The search for the first fish is complex because evolution is a continuous process, not a sudden event. Tracing this lineage requires examining a sparse fossil record that points to a gradual transformation from simple swimming organisms to true vertebrates. Scientists define a “true fish” as having a backbone or a cartilaginous precursor, distinguishing them from earlier, simpler ancestors. This evolutionary journey began over 500 million years ago, establishing the fundamental blueprint for the vertebrate body plan shared by all fish, amphibians, reptiles, birds, and mammals.

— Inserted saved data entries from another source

Ornithine biosynthesis, glutamate => ornithine (module M00028, complete in this genome):
1. L-Glutamate => N-Acetyl-L-glutamate. Acetyl-CoA + L-Glutamate <=> CoA + N-Acetyl-L-glutamate (R00259, EC 2.3.1.1). Catalysed by glutamate N-acetyltransferase / amino-acid N-acetyltransferase: argJ (KKZ03_21545); amino-acid N-acetyltransferase: argA (KKZ03_21405).
2. N-Acetyl-L-glutamate => N-Acetyl-L-glutamate 5-phosphate. ATP + N-Acetyl-L-glutamate <=> ADP + N-Acetyl-L-glutamate 5-phosphate (R02649, EC 2.7.2.8). Catalysed by acetylglutamate kinase: argB (KKZ03_04815).
3. N-Acetyl-L-glutamate 5-phosphate => N-Acetyl-L-glutamate 5-semialdehyde. N-Acetyl-L-glutamate 5-semialdehyde + Orthophosphate + NADP+ <=> N-Acetyl-L-glutamate 5-phosphate + NADPH + H+ (R03443, EC 1.2.1.38). Catalysed by N-acetyl-gamma-glutamyl-phosphate reductase: argC (KKZ03_10825).
4. N-Acetyl-L-glutamate 5-semialdehyde => N-Acetylornithine. N-Acetylornithine + 2-Oxoglutarate <=> N-Acetyl-L-glutamate 5-semialdehyde + L-Glutamate (R02283, EC 2.6.1.11). Catalysed by acetylornithine/N-succinyldiaminopimelate aminotransferase: KKZ03_21385.
5. N-Acetylornithine => L-Ornithine. N-Acetylornithine + L-Glutamate <=> L-Ornithine + N-Acetyl-L-glutamate (R02282, EC 2.3.1.35). Catalysed by glutamate N-acetyltransferase / amino-acid N-acetyltransferase: argJ.

Pentose phosphate pathway, non-oxidative phase, fructose-6P => ribose-5P (module M00007, complete in this genome):
1. D-Fructose 6-phosphate + D-Glyceraldehyde 3-phosphate <=> D-Erythrose 4-phosphate + D-Xylulose 5-phosphate (R01067, EC 2.2.1.1). Catalysed by transketolase: KKZ03_04250, KKZ03_04255, tkt (KKZ03_07035), KKZ03_15215, KKZ03_15220.
2. D-Erythrose 4-phosphate + D-Fructose 6-phosphate <=> Sedoheptulose 7-phosphate + D-Glyceraldehyde 3-phosphate. Sedoheptulose 7-phosphate + D-Glyceraldehyde 3-phosphate <=> D-Erythrose 4-phosphate + D-Fructose 6-phosphate (R08575, EC 2.2.1.2). Catalysed by transaldolase: KKZ03_07050.
3. Sedoheptulose 7-phosphate + D-Glyceraldehyde 3-phosphate <=> D-Ribose 5-phosphate + D-Xylulose 5-phosphate (R01641, EC 2.2.1.1). Catalysed by transketolase: KKZ03_04250, KKZ03_04255, tkt, KKZ03_15215, KKZ03_15220.
4. D-Xylulose 5-phosphate <=> D-Ribulose 5-phosphate. D-Ribulose 5-phosphate <=> D-Xylulose 5-phosphate (R01529, EC 5.1.3.1). Catalysed by ribulose-phosphate 3-epimerase: rpe (KKZ03_05525).
5. D-Ribulose 5-phosphate <=> D-Ribose 5-phosphate. D-Ribose 5-phosphate <=> D-Ribulose 5-phosphate (R01056, EC 5.3.1.6). Catalysed by ribose 5-phosphate isomerase A: rpiA (KKZ03_05090).

Isoleucine biosynthesis, pyruvate => 2-oxobutanoate (module M00535, complete in this genome):
1. Pyruvate => (R)-2-Methylmalate. Acetyl-CoA + Pyruvate + H2O <=> (R)-2-Methylmalate + CoA (R07399, EC 2.3.3.21). Catalysed by (R)-citramalate synthase: KKZ03_05695.
2. (R)-2-Methylmalate => 2-Methylmaleate. (R)-2-Methylmalate <=> 2-Methylmaleate + H2O (R03896, EC 4.2.1.35). Catalysed by 3-isopropylmalate/(R)-2-methylmalate dehydratase large subunit: leuC (KKZ03_05680); 3-isopropylmalate/(R)-2-methylmalate dehydratase small subunit: leuD (KKZ03_05685).
3. 2-Methylmaleate => D-erythro-3-Methylmalate. 2-Methylmaleate + H2O <=> D-erythro-3-Methylmalate (R03898, EC 4.2.1.35). Catalysed by 3-isopropylmalate/(R)-2-methylmalate dehydratase large subunit: leuC; 3-isopropylmalate/(R)-2-methylmalate dehydratase small subunit: leuD.
4. D-erythro-3-Methylmalate => 2-Oxobutanoate. 2-Oxobutanoate + CO2 + NADH + H+ <=> D-erythro-3-Methylmalate + NAD+ (R00994, EC 1.1.1.85). Catalysed by 3-isopropylmalate dehydrogenase: leuB (KKZ03_05485).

The Earliest Chordate Ancestors
The Cambrian Explosion (541 to 485 million years ago) saw the emergence of the first organisms belonging to the phylum Chordata. These early forms possessed the defining characteristics of our lineage, though they were not yet true vertebrates.
A creature like Pikaia, discovered in Canada’s Burgess Shale, represents one of these primitive chordates. This small, eel-like animal lived approximately 505 million years ago and possessed a notochord, a flexible, rod-like structure running along its back. This notochord provided internal structural support and was the evolutionary precursor to the vertebral column found in later vertebrates.
Pikaia also featured a dorsal nerve cord and segmented muscle blocks (myomeres) for side-to-side swimming. Fossils from China, such as Myllokunmingia and Haikouichthys, are slightly older and represent some of the earliest known craniates. These chordates possessed a distinct head region and primitive skull elements made of cartilage, establishing the foundational body architecture that led to the first true fish.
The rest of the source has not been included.